I have been married to my wife, Sheila for 32 years. My wife is a piano teacher and plays the organ in church. We have one son, Logan, who just this fall started college at Arkansas Tech University in Russellville, Arkansas. He is majoring in Business Data Analytics.
In 1981, I started my teaching career at Prescott High School in southwest Arkansas. I am a single-teacher in the department, therefore, I have total control of the success (or failure) of my program. I have been at Prescott for my whole career and have accomplished many goals. My students have had opportunities to accomplish many of their goals, as well, and to go many places that they would never have had the chance to go because of our ag program. All my students are also FFA members because FFA is an intracurricular part of the program and I believe all students should have the opportunities to participate in those parts of the program.
Advocacy - The success of our ag programs rely on our ability to tell our story to an audience that has become disconnected. Most people do not understand the importance of agriculture in their daily lives. We need to develop an advocacy agenda that provides a consistent message from our home communities all the way to the nation's capitol. It is our responsibility to contact these individuals and to tell our story so that they will see how important our programs are to the education in our states as well as the nation.
NAAE works hand-in-hand with the ACTE organization, through their National Policy Seminar each year in Washington D.C. This gives us a yearly opportunity to visit with our legislators at the national level and advocate for our programs.
Agricultural education is, as we all know, a grassroots effort that has to be established at the local level -- from there we can move forward and educate our lawmakers on what we need.
Recruitment and Retention - By providing diverse activities for our students to participate in, we help them find a place to fit in and help them become successful. Yes, our jobs are time consuming and sometimes can become overwhelming, but the end result is very much worthwhile.

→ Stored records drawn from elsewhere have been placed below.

EMBL GEMs Kytococcus aerolatus DSM 22179: Amino acids and related molecules
Organism: Kytococcus aerolatus DSM 22179
3 reactions and 2 genes.
The model file names no subsystems; reactions are grouped by the subsystem or pathway that their identifiers have in BiGG, VMH, KEGG or MetaCyc.

- H2O + 4-Imidazolone-5-propanoate => N-Formimidoyl-L-glutamate in the cytosol. Imidazolonepropionase (EC 3.5.2, 3.5.2.7), encoded by WP_088819189.1.
- 2-Oxoglutarate + L Ornithine => L-Glutamate + L-Glutamate 5-semialdehyde in the cytosol. Ornithine transaminase (EC 2.6.1.13), encoded by WP_088817749.1.
- N2-Acetyl-L-ornithine + L-Glutamate <=> N-Acetyl-L-glutamate + L Ornithine in the cytosol. Ornithine transacetylase (EC 2.3.1.35), no gene assigned.

Genes: WP_088819189.1, WP_088817749.1
Peinf101Scf00650g18034, Peinf101Scf01142g10054, Peinf101Scf00504g08009, Peinf101Scf00102g16023, Peinf101Scf01234g02020, Peinf101Scf02501g01023, Peinf101Scf00554g01024, Peinf101Scf01997g01010, Peinf101Scf00586g11008, Peinf101Scf00809g02019, Peinf101Scf00967g02003, Peinf101Scf01602g00006, Peinf101Scf02522g00018, Peinf101Scf00909g07001, Peinf101Scf00229g12024, Peinf101Scf00232g03001, Peinf101Scf00475g17015, Peinf101Scf00347g03019, Peinf101Scf00506g06031, Peinf101Scf00197g05004, Peinf101Scf06501g00008, Peinf101Scf01230g02050, Peinf101Scf00267g11001, Peinf101Scf05495g00047, Peinf101Scf00816g08002,
Peinf101Scf00276g02038, Peinf101Scf01775g06010, Peinf101Scf01676g01016, Peinf101Scf00823g14005, Peinf101Scf03171g01010, Peinf101Scf00909g17003, Peinf101Scf00443g14010, Peinf101Scf01844g05018, Peinf101Scf02665g01020, Peinf101Scf00181g08015, Peinf101Scf02918g01034, Peinf101Scf01427g07009, Peinf101Scf05489g00013, Peinf101Scf00618g00007, Peinf101Scf01482g07023, Peinf101Scf00062g08023, Peinf101Scf00022g01022, Peinf101Scf02093g02004, Peinf101Scf08310g00004, Peinf101Scf00344g00006, Peinf101Scf01195g06015, Peinf101Scf03322g00014, Peinf101Scf01262g08014, Peinf101Scf04663g00009, Peinf101Scf01164g03016,
Peinf101Scf00107g04022, Peinf101Scf00984g05006, Peinf101Scf00336g23035, Peinf101Scf01468g05019, Peinf101Scf03526g04037, Peinf101Scf00876g15001, Peinf101Scf01659g00015, Peinf101Scf00019g14006, Peinf101Scf05179g00027, Peinf101Scf02728g00038, Peinf101Scf00102g37007, Peinf101Scf00250g01022, Peinf101Scf00791g10046, Peinf101Scf01136g04013, Peinf101Scf00436g02025, Peinf101Scf00254g03010, Peinf101Scf00125g05013, Peinf101Scf06132g00003, Peinf101Scf00500g01043, Peinf101Scf00049g01013, Peinf101Scf00567g05019, Peinf101Scf00947g02007, Peinf101Scf00921g02004, Peinf101Scf00265g03027, Peinf101Scf00413g11024,
Peinf101Scf00206g09017, Peinf101Scf00066g00021, Peinf101Scf01047t07001, Peinf101Scf02980g00010, Peinf101Scf00571g28006, Peinf101Scf02382g08034, Peinf101Scf01025g00007, Peinf101Scf00276g08023, Peinf101Scf00969g04019, Peinf101Scf17759g00005, Peinf101Scf02382t03002, Peinf101Scf00371g03014, Peinf101Scf02160g03030, Peinf101Scf00962g03033, Peinf101Scf00753g16005, Peinf101Scf00990g01012, Peinf101Scf00122g06042, Peinf101Scf00413g12004, Peinf101Scf00058g00011, Peinf101Scf00100g19007, Peinf101Scf01666g01006, Peinf101Scf01468g05003, Peinf101Scf01822g00006, Peinf101Scf00061g03023, Peinf101Scf00461g04027,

The shortage of agriculture teachers will only increase as years come and go. Through the Teach Ag Campaign and other avenues, we need to reach out to potential prospects and show them what being an ag teacher do for them. Also, as ag teachers, we need to reach out to our young teachers in the profession and help them manage their time and programs. Mentoring a new teacher or a young teacher in the profession will keep us excited about our job as well.
Educational Philosophy - I believe in what I do and will do it to the best of my ability. I am first an ag teacher and then a FFA advisor. I see many programs today in our schools that are the opposite of this. All students are entitled to education about agriculture and then the opportunity to participate in FFA activities.
My school is in a rural area and my students need an education in how to repair things around the house and to be taught employability skills. These are things they receive in the agriculture classroom. There is also the opportunity for our students to explore the rest of the world through our FFA programs. Many of my students have not been more than 100 miles from their homes in their lifetime. Through FFA and the activities provided they will have the chance to go places and meet people that will give them an opportunity to succeed. State conventions, Career Development Events, leadership camps, officer retreats, and many other activities give our students a chance to compete and make friends from all over the state and nation.
In closing, I ask for your consideration for President-Elect. I will represent this organization to the best of my ability and provide a strong voice for the future of our organization. Thank you for your time and best of luck in your agriculture and FFA activities this year.